# What the exercise asks
Produce word for word the lines of the data below running from the one that has "- H+ + 2-ACETO-2-HYDROXY-BUTYRATE" to the one that has "3-phosphatidyltransferase | CDP-1,2-diisopentadecanoylglycerol", inclusive, and no others.

# Material for the task
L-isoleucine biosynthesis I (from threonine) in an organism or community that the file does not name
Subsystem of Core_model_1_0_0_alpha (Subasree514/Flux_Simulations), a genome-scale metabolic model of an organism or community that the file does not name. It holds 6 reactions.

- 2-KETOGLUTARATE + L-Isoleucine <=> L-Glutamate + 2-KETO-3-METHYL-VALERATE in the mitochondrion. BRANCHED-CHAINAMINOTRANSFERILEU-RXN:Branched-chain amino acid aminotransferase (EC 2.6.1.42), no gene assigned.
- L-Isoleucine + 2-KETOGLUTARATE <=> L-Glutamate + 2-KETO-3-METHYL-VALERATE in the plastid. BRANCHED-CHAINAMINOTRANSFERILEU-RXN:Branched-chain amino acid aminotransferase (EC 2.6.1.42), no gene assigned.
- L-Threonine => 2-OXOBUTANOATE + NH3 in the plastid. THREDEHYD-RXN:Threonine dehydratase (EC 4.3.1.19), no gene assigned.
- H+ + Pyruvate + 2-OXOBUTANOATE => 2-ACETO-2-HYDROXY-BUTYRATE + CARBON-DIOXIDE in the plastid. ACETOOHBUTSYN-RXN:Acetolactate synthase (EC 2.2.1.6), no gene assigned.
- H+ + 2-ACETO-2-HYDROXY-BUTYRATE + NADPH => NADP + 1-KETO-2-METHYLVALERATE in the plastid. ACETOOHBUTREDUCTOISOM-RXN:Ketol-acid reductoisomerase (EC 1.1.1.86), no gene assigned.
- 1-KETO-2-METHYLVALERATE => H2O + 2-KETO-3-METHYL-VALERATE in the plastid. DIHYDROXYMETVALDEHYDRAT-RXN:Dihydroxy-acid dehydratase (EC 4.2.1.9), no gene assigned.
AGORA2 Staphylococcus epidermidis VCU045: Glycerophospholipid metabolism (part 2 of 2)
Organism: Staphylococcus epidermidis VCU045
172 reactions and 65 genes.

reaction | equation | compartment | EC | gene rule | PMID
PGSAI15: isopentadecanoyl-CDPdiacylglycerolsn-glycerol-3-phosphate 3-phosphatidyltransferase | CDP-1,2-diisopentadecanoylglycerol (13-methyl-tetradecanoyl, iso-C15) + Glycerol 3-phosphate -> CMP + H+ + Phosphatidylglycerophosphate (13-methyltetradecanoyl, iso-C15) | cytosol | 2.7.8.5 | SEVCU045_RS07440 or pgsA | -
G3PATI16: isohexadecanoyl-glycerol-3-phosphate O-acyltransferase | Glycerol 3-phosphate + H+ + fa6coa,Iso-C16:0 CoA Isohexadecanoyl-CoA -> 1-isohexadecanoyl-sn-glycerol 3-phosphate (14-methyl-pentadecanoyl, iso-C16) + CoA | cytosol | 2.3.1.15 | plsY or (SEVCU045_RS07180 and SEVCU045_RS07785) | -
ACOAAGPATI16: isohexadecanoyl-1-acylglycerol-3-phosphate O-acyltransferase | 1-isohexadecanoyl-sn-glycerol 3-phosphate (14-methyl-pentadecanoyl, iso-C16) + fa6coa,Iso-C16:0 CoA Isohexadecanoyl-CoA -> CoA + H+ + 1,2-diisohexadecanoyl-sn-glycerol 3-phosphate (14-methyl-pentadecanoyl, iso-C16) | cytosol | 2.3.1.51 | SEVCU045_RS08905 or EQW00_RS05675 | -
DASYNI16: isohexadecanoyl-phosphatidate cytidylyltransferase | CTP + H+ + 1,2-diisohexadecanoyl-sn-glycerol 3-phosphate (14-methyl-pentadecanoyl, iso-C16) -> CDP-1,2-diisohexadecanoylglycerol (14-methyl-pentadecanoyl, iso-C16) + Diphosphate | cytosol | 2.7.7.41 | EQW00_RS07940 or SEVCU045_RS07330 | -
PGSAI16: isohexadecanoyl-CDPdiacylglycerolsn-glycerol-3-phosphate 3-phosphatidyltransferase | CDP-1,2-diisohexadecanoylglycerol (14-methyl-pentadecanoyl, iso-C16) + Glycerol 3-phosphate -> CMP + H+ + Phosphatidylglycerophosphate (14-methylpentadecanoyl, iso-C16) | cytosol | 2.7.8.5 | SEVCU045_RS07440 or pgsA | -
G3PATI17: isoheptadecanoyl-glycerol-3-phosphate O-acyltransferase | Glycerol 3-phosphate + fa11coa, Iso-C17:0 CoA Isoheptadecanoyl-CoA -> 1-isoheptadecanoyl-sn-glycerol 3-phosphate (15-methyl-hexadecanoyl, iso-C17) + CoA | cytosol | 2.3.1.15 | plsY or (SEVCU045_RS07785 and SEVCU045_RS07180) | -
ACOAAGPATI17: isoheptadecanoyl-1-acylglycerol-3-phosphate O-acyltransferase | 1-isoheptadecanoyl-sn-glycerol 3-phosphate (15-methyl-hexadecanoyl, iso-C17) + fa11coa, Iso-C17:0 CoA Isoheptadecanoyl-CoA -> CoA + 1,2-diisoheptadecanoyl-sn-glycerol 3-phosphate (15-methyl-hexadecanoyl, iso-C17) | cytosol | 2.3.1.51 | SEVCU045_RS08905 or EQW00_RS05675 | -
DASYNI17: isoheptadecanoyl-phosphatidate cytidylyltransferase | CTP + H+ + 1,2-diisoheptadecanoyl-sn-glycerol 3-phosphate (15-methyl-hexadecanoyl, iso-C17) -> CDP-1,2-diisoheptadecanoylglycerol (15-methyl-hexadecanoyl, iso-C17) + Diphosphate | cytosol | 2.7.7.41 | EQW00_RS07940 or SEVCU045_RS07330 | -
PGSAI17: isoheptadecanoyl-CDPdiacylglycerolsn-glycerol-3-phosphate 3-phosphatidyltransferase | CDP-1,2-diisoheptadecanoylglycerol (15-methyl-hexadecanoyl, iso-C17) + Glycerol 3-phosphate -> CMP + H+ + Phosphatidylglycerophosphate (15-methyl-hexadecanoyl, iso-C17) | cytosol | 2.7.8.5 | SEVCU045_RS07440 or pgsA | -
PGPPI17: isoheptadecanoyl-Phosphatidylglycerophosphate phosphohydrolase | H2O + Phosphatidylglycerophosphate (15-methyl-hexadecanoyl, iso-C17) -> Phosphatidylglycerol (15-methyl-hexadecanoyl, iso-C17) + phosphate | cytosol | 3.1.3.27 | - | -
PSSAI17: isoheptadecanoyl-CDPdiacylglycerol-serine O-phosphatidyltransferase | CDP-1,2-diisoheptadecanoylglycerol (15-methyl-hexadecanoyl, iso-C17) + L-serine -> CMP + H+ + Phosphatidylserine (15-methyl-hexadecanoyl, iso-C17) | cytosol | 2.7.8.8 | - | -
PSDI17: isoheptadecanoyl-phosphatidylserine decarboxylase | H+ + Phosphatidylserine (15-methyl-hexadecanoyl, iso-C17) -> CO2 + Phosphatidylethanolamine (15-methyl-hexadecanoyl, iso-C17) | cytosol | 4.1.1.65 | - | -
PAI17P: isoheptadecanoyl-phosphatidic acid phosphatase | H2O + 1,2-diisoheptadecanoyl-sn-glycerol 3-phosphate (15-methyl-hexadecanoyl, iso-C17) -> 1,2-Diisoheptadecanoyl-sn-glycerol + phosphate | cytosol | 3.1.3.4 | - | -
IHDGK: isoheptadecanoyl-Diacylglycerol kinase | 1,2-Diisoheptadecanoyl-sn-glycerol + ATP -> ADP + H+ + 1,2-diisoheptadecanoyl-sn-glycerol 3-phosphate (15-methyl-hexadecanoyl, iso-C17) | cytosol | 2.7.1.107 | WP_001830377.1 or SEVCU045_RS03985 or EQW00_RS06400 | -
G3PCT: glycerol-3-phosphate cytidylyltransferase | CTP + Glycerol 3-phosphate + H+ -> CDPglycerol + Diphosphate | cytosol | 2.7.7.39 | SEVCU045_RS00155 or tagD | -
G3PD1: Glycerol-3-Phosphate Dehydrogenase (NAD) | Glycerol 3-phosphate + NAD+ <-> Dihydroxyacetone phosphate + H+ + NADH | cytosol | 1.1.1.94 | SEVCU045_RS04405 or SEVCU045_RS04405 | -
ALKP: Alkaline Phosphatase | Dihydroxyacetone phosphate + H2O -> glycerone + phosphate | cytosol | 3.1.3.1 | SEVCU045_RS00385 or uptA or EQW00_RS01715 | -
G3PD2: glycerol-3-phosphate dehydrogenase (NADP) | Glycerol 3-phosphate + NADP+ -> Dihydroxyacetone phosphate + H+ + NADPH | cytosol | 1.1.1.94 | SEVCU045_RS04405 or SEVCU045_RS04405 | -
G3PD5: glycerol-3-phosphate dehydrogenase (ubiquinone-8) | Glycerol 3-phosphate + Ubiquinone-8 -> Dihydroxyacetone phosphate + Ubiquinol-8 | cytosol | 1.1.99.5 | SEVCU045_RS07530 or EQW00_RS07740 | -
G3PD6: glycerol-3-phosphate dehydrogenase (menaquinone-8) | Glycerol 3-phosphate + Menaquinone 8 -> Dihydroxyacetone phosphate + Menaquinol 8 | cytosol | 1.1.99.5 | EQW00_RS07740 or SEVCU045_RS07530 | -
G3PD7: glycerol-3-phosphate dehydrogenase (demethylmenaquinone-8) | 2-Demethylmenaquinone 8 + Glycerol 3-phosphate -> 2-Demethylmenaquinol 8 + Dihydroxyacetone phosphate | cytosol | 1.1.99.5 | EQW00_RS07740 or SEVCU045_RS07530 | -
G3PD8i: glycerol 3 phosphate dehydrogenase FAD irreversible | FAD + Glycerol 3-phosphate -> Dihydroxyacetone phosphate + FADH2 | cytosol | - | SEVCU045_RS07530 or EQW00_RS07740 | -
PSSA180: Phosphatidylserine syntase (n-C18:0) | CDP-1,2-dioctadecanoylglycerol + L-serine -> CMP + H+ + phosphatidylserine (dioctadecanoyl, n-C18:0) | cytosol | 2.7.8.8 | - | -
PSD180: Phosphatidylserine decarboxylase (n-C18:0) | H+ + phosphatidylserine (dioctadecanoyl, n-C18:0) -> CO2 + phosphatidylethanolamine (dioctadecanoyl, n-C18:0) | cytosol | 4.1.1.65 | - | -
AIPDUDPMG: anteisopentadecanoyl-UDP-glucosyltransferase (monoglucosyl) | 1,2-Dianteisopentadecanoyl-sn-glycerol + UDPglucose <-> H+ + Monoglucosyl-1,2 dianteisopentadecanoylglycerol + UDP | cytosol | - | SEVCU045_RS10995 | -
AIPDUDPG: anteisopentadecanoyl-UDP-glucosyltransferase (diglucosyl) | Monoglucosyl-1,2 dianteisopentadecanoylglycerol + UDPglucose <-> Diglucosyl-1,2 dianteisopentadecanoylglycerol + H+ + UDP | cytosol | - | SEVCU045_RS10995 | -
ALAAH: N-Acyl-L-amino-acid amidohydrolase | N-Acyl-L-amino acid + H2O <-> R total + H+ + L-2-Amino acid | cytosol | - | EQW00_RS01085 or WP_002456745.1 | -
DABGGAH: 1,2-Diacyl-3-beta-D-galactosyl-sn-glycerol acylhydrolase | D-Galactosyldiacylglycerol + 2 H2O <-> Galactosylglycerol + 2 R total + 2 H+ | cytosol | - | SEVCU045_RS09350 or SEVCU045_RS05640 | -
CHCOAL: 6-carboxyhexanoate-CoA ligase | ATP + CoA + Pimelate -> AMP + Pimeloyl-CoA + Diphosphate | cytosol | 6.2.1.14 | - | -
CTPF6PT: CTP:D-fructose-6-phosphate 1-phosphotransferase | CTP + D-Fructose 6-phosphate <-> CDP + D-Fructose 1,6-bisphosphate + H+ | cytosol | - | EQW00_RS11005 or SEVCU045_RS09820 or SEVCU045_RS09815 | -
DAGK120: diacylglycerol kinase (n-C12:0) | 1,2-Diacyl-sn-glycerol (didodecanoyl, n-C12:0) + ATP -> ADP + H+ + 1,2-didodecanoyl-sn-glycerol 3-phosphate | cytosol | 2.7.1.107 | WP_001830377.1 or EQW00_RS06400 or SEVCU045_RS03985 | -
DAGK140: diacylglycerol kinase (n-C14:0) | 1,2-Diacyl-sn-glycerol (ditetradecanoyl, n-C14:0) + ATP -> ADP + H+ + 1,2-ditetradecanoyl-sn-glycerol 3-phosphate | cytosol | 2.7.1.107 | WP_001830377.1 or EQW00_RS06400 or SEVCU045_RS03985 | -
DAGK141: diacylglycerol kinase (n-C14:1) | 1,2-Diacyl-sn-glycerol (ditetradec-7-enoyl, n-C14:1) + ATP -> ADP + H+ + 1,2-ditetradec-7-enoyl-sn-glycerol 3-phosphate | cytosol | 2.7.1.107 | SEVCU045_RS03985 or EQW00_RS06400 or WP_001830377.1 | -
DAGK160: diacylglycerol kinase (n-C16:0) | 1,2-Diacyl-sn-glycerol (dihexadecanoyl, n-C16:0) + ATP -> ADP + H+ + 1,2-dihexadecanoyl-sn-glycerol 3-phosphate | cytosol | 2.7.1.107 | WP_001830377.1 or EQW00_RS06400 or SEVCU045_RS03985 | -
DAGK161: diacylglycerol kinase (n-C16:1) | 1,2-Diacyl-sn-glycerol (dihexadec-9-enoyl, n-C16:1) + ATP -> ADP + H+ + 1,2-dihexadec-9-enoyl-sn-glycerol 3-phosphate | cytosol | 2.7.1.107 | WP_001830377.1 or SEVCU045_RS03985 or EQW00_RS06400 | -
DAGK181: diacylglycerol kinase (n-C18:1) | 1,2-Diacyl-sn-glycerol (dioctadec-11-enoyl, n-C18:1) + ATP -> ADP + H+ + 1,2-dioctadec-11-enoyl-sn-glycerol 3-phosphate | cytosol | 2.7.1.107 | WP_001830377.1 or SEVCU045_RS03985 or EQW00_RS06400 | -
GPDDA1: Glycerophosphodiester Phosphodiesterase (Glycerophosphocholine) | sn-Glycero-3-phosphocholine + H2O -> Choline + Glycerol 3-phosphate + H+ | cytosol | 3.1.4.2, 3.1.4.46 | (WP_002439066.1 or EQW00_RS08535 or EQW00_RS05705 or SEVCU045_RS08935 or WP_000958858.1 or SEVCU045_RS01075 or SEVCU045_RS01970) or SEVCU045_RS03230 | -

# Solution for this problem
- H+ + 2-ACETO-2-HYDROXY-BUTYRATE + NADPH => NADP + 1-KETO-2-METHYLVALERATE in the plastid. ACETOOHBUTREDUCTOISOM-RXN:Ketol-acid reductoisomerase (EC 1.1.1.86), no gene assigned.
- 1-KETO-2-METHYLVALERATE => H2O + 2-KETO-3-METHYL-VALERATE in the plastid. DIHYDROXYMETVALDEHYDRAT-RXN:Dihydroxy-acid dehydratase (EC 4.2.1.9), no gene assigned.
AGORA2 Staphylococcus epidermidis VCU045: Glycerophospholipid metabolism (part 2 of 2)
Organism: Staphylococcus epidermidis VCU045
172 reactions and 65 genes.

reaction | equation | compartment | EC | gene rule | PMID
PGSAI15: isopentadecanoyl-CDPdiacylglycerolsn-glycerol-3-phosphate 3-phosphatidyltransferase | CDP-1,2-diisopentadecanoylglycerol (13-methyl-tetradecanoyl, iso-C15) + Glycerol 3-phosphate -> CMP + H+ + Phosphatidylglycerophosphate (13-methyltetradecanoyl, iso-C15) | cytosol | 2.7.8.5 | SEVCU045_RS07440 or pgsA | -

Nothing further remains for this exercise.